### Exercise goal
If a line below contains the string "coli", copy it out.
>>>
# Ether lipid metabolism - Escherichia coli O55:H7 CB9615 (EPEC)
KEGG pathway eok00565
Organism: Escherichia coli O55:H7 CB9615 (EPEC) (Prokaryotes > Bacteria > Enterobacteria > Escherichia)
Class: Metabolism > Lipid metabolism

Reactions:
O-1-Alk-1-enyl-2-acyl-sn-glycero-3-phosphoethanolamine => 1-(1-Alkenyl)-sn-glycero-3-phosphoethanolamine. O-1-Alk-1-enyl-2-acyl-sn-glycero-3-phosphoethanolamine + H2O <=> 1-(1-Alkenyl)-sn-glycero-3-phosphoethanolamine + Carboxylate (R07379, EC 3.1.1.4). Catalysed by phospholipase A1/A2: pldA (G2583_4621).
1-Radyl-2-acyl-sn-glycero-3-phosphocholine => 1-Organyl-2-lyso-sn-glycero-3-phosphocholine. 1-Radyl-2-acyl-sn-glycero-3-phosphocholine + H2O <=> 1-Organyl-2-lyso-sn-glycero-3-phosphocholine + Carboxylate (R07387, EC 3.1.1.4). Catalysed by phospholipase A1/A2: pldA.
<<<
### Exercise result
# Ether lipid metabolism - Escherichia coli O55:H7 CB9615 (EPEC)
Organism: Escherichia coli O55:H7 CB9615 (EPEC) (Prokaryotes > Bacteria > Enterobacteria > Escherichia)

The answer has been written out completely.